Start of Dataset records

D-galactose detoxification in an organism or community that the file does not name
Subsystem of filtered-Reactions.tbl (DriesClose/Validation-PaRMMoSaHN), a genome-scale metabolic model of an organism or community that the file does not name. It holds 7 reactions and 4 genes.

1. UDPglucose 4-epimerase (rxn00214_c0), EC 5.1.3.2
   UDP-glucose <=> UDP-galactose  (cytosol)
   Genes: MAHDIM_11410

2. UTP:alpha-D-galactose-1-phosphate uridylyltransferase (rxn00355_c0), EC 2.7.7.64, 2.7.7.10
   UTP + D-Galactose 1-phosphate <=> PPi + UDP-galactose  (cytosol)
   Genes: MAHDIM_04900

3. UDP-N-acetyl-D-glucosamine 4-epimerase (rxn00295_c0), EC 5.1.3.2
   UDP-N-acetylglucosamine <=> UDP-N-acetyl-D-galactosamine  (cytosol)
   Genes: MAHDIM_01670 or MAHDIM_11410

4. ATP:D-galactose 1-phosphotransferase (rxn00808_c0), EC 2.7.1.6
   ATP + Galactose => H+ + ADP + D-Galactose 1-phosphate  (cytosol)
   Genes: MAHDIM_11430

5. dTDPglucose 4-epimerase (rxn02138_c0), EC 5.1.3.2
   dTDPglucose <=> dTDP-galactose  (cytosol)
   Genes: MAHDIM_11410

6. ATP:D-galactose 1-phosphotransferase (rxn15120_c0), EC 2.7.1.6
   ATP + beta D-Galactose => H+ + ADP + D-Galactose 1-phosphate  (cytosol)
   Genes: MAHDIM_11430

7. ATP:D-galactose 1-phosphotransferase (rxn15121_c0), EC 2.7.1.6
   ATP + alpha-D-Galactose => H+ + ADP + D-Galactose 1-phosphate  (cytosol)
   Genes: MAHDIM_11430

End of Dataset records
Start of Dataset records

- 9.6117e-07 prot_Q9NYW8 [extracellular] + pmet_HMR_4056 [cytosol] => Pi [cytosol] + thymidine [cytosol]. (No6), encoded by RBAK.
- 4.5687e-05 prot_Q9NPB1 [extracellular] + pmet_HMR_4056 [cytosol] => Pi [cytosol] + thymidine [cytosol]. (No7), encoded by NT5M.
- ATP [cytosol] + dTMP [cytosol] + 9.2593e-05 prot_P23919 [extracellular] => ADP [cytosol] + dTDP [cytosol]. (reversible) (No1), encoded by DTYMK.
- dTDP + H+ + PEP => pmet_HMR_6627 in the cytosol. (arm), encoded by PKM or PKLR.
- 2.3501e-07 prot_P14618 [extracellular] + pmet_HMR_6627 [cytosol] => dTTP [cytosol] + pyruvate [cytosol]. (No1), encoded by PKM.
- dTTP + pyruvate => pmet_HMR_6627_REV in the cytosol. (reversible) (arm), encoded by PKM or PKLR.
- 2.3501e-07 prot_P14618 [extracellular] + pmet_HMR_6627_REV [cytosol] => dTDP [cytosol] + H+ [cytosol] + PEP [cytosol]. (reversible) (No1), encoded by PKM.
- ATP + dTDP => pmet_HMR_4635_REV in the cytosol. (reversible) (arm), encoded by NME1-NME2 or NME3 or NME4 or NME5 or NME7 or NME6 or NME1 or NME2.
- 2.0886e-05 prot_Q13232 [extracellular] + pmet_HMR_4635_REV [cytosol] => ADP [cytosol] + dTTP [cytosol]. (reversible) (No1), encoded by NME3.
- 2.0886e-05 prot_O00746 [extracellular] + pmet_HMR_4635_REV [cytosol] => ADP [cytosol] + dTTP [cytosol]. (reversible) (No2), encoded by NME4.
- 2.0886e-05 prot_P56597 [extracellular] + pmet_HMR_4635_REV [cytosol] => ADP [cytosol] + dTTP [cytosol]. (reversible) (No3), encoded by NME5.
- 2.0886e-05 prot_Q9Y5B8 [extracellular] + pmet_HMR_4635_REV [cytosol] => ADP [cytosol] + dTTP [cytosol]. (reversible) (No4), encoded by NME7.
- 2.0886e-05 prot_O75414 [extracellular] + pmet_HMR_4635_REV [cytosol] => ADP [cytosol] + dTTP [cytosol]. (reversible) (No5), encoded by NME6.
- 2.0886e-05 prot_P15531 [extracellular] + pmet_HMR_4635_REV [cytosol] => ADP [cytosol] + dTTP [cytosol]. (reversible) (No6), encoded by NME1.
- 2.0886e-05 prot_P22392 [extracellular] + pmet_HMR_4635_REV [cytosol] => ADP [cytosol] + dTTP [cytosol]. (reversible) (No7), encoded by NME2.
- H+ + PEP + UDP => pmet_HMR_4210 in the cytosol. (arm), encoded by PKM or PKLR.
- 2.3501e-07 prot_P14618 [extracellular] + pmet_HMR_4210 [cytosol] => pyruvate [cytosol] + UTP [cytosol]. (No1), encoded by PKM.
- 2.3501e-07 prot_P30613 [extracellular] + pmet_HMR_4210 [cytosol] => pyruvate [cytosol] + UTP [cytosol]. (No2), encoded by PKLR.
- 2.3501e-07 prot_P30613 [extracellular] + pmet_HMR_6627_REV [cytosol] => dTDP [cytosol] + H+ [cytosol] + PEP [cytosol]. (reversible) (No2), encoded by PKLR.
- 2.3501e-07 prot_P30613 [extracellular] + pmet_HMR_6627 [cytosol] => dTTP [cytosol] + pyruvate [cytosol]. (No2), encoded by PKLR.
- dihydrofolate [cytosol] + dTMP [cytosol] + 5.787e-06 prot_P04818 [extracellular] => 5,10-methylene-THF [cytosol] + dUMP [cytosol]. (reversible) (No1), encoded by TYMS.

End of Dataset records
Start of Dataset records

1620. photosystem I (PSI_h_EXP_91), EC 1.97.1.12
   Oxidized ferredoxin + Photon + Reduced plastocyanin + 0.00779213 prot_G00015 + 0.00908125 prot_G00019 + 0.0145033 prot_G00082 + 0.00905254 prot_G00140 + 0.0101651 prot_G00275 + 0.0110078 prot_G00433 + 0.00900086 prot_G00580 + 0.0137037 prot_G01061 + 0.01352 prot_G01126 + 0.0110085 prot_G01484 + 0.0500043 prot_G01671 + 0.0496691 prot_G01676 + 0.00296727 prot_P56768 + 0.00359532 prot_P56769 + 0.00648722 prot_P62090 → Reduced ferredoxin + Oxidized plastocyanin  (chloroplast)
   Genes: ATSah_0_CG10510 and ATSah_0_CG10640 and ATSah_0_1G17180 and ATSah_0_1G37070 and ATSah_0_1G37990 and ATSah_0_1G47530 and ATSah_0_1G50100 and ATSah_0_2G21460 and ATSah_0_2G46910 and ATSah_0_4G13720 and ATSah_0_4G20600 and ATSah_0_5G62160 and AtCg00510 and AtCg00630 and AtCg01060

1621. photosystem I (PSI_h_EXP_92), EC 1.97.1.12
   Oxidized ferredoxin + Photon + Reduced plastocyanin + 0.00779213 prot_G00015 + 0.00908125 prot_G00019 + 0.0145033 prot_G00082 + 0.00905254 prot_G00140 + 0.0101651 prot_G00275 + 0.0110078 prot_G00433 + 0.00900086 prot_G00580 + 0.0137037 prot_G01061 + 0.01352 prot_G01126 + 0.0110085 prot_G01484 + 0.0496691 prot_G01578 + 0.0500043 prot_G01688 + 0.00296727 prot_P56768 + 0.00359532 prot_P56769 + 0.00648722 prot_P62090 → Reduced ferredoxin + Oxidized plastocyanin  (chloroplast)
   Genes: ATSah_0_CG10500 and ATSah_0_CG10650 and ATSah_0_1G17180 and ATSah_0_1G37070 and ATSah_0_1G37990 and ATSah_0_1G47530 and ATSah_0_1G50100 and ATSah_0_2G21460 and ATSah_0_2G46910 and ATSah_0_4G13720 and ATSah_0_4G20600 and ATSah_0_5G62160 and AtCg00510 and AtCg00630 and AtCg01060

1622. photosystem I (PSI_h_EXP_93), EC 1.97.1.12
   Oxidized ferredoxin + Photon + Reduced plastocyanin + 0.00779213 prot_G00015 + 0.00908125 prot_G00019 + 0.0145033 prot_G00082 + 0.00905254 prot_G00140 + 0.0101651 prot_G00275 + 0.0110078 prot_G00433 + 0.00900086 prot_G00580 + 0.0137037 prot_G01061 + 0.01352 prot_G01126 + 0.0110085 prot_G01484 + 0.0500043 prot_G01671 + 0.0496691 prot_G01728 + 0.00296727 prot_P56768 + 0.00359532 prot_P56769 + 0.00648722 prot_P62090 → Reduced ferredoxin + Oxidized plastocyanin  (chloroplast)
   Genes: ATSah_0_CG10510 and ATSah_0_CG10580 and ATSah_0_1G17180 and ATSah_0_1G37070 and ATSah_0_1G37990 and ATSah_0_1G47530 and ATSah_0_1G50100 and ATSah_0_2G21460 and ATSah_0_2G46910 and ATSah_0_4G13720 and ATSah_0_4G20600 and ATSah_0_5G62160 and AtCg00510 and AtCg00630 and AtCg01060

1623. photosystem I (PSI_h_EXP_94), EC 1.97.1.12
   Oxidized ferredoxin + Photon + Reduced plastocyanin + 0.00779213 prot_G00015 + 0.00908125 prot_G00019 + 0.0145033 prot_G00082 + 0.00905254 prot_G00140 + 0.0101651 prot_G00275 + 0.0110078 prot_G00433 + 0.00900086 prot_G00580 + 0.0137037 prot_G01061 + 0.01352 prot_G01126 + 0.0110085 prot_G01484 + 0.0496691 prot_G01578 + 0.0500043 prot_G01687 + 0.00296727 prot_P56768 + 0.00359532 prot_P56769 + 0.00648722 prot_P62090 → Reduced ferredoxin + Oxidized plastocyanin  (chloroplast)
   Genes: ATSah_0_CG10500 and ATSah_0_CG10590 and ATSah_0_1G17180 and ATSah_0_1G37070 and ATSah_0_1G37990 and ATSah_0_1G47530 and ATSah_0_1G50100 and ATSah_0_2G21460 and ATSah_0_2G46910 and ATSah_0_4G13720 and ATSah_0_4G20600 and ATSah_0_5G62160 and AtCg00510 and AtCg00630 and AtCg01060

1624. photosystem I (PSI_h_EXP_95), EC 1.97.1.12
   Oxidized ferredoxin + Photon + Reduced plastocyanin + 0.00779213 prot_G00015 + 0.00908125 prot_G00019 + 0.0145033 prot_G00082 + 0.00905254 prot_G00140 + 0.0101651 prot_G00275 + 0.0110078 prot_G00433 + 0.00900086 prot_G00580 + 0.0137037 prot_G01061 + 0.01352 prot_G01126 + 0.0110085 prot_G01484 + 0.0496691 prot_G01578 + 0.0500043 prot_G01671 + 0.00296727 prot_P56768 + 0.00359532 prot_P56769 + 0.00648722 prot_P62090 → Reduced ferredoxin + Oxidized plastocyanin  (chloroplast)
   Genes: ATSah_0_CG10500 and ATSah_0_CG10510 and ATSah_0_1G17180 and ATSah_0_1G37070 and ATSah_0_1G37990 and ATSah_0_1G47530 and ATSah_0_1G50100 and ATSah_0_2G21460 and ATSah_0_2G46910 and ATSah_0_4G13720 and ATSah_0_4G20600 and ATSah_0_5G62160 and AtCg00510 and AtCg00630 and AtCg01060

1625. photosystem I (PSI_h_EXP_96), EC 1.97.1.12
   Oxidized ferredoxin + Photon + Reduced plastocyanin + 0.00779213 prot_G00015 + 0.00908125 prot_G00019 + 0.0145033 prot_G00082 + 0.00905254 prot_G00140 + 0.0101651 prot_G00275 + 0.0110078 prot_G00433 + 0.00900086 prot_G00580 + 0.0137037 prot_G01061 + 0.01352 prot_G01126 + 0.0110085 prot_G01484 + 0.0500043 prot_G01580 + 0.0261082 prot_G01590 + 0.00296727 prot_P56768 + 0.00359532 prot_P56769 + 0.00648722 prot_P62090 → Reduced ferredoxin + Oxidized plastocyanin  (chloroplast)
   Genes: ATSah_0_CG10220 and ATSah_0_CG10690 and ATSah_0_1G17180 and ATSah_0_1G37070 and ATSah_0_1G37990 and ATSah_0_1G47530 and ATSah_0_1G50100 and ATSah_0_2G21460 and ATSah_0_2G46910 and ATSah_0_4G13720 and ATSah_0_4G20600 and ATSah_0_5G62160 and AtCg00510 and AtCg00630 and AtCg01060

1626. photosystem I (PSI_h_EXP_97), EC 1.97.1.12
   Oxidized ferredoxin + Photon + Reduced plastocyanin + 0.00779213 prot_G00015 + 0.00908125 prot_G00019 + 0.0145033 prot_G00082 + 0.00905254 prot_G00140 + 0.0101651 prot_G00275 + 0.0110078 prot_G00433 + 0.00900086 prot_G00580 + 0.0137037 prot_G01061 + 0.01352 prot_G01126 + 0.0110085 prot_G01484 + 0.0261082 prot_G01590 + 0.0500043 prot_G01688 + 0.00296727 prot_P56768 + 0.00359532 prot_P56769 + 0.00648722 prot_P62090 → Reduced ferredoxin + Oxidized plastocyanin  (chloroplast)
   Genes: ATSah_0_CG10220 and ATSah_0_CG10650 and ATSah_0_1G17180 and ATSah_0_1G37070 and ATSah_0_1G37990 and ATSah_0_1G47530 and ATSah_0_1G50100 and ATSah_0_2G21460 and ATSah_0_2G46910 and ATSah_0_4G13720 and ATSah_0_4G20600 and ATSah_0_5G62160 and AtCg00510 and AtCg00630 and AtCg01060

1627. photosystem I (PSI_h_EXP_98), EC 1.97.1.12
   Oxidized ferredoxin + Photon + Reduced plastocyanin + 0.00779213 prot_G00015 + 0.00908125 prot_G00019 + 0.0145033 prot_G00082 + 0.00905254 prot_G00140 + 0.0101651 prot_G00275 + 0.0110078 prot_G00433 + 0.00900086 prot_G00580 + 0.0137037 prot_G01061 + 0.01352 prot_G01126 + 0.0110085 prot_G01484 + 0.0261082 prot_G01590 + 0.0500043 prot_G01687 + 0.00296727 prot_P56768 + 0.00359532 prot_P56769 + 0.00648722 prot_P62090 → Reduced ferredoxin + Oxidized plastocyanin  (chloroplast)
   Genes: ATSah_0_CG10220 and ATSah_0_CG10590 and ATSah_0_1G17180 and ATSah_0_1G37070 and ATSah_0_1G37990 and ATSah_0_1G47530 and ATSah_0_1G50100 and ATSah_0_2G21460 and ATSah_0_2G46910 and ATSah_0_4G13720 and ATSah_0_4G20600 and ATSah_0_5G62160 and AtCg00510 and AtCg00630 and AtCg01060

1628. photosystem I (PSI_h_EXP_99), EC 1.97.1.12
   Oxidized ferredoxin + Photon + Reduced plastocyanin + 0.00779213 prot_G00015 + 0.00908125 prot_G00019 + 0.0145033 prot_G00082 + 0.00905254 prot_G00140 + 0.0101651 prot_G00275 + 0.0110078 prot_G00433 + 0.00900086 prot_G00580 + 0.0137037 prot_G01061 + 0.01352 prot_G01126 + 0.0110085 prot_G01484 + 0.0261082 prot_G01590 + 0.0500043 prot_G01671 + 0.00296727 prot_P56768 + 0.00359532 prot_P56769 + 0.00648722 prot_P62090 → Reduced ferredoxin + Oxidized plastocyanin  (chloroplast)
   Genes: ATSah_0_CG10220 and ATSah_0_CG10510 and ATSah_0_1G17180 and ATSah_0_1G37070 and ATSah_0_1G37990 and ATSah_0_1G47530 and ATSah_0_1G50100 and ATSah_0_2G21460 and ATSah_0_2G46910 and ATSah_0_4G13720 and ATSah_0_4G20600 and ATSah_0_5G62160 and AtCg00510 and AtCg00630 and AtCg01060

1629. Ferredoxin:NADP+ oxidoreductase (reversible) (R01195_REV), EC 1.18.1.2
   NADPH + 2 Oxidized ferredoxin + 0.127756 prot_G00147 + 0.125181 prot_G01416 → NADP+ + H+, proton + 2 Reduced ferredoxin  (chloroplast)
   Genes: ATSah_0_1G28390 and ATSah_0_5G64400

End of Dataset records

- **Prompt**: In the records above, some lines may contain the word "that"; copy every one of them.

- **Answer section**:
D-galactose detoxification in an organism or community that the file does not name
Subsystem of filtered-Reactions.tbl (DriesClose/Validation-PaRMMoSaHN), a genome-scale metabolic model of an organism or community that the file does not name. It holds 7 reactions and 4 genes.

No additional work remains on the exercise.